Exercise details:
Pull every line containing "cytoplasmic" from the data.

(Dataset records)
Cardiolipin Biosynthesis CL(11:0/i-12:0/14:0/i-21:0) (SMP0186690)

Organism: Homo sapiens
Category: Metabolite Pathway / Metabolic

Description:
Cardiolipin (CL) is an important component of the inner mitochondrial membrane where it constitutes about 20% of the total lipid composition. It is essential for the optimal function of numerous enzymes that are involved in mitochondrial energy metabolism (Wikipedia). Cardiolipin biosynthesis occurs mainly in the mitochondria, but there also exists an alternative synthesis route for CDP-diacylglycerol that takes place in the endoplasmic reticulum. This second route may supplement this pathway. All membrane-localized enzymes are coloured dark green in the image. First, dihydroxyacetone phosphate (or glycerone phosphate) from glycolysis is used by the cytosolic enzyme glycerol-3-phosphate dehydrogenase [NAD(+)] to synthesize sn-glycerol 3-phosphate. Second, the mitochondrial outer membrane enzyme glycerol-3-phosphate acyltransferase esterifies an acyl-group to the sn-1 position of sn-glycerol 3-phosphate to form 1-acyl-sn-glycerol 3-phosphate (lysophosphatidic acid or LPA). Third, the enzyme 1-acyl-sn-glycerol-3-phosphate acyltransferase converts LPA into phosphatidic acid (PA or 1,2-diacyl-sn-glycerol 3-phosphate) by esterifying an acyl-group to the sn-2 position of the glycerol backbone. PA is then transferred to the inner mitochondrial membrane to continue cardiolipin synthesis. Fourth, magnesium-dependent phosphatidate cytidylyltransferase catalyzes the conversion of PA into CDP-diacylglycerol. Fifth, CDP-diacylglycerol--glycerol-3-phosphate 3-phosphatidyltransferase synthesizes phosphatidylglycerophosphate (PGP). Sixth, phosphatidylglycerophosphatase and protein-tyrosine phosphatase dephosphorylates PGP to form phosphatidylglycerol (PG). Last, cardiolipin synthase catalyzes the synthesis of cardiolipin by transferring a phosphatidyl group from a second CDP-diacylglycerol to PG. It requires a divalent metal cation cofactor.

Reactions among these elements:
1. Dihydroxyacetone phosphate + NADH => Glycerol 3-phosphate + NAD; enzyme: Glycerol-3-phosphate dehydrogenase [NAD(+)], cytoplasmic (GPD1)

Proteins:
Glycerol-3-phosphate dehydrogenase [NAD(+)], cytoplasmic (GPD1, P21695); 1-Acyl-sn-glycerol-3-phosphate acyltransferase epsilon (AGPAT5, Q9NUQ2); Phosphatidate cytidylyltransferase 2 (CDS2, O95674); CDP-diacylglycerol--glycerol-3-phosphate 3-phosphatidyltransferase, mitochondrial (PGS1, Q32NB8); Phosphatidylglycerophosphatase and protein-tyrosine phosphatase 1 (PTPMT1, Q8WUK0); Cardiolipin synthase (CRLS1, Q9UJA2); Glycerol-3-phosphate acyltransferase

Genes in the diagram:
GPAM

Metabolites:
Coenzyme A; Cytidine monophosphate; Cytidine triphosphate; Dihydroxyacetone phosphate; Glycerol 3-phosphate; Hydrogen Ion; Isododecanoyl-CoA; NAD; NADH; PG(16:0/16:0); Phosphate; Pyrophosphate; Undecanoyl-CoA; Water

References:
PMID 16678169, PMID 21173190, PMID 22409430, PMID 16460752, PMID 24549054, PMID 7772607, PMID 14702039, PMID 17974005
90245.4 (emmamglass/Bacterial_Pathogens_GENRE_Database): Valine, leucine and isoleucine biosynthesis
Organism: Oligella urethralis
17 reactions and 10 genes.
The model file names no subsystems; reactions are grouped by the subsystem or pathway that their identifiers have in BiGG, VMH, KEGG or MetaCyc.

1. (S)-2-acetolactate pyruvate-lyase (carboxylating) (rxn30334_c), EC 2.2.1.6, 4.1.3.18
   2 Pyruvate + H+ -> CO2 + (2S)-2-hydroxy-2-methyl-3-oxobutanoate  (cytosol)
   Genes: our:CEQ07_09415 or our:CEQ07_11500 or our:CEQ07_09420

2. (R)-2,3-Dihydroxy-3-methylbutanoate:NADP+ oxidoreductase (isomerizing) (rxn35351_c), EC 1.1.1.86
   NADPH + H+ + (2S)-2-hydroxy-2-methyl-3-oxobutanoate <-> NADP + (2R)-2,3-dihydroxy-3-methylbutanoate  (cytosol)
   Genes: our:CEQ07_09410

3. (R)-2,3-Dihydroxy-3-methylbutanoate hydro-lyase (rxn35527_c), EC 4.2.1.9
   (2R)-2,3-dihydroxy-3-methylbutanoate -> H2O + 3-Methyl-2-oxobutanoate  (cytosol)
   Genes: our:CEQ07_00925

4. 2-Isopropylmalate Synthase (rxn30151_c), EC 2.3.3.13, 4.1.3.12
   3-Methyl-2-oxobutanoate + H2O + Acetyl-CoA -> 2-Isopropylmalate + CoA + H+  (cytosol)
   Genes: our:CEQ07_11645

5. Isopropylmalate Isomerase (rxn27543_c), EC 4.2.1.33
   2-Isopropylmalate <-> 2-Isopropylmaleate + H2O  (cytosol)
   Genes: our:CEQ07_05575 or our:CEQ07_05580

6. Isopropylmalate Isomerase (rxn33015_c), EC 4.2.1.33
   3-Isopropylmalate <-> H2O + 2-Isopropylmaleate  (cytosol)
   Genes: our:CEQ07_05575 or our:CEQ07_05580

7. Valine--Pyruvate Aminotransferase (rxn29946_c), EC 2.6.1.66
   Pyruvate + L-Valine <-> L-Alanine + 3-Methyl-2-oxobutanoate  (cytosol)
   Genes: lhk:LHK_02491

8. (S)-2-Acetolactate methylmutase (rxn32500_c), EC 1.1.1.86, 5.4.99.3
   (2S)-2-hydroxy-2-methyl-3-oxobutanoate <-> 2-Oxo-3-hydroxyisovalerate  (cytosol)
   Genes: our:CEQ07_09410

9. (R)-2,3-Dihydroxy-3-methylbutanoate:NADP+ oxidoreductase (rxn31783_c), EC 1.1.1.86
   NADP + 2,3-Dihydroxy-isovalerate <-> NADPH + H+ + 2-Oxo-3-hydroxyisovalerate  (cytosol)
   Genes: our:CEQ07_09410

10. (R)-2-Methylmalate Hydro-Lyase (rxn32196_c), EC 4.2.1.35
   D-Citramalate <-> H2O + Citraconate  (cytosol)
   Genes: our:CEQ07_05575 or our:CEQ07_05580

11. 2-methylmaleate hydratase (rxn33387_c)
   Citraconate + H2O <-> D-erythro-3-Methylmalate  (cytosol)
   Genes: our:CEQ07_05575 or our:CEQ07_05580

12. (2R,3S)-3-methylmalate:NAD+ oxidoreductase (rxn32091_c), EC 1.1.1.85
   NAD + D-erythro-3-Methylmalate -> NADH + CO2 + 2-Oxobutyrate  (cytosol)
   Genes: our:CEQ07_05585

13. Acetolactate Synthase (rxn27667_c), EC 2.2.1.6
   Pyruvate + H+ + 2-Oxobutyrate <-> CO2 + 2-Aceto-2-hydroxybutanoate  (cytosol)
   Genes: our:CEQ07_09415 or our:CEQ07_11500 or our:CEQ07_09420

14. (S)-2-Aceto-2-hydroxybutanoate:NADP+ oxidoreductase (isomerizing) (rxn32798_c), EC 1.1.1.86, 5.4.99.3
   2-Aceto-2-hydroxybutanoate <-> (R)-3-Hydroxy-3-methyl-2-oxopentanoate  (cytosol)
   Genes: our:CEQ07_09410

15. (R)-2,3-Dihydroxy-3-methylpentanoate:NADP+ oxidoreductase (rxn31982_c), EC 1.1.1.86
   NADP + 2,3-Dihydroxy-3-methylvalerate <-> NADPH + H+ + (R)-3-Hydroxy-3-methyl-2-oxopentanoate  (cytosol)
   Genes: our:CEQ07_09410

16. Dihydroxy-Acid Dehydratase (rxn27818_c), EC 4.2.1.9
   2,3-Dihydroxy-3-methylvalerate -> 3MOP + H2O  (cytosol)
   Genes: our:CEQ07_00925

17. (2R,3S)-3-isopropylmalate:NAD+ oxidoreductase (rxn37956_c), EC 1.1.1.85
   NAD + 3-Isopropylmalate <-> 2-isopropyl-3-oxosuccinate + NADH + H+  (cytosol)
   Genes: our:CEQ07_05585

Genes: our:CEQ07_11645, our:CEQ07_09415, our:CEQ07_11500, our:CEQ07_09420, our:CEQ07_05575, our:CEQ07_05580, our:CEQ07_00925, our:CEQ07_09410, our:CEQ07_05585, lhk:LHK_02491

Answer below:
1. Dihydroxyacetone phosphate + NADH => Glycerol 3-phosphate + NAD; enzyme: Glycerol-3-phosphate dehydrogenase [NAD(+)], cytoplasmic (GPD1)
Glycerol-3-phosphate dehydrogenase [NAD(+)], cytoplasmic (GPD1, P21695); 1-Acyl-sn-glycerol-3-phosphate acyltransferase epsilon (AGPAT5, Q9NUQ2); Phosphatidate cytidylyltransferase 2 (CDS2, O95674); CDP-diacylglycerol--glycerol-3-phosphate 3-phosphatidyltransferase, mitochondrial (PGS1, Q32NB8); Phosphatidylglycerophosphatase and protein-tyrosine phosphatase 1 (PTPMT1, Q8WUK0); Cardiolipin synthase (CRLS1, Q9UJA2); Glycerol-3-phosphate acyltransferase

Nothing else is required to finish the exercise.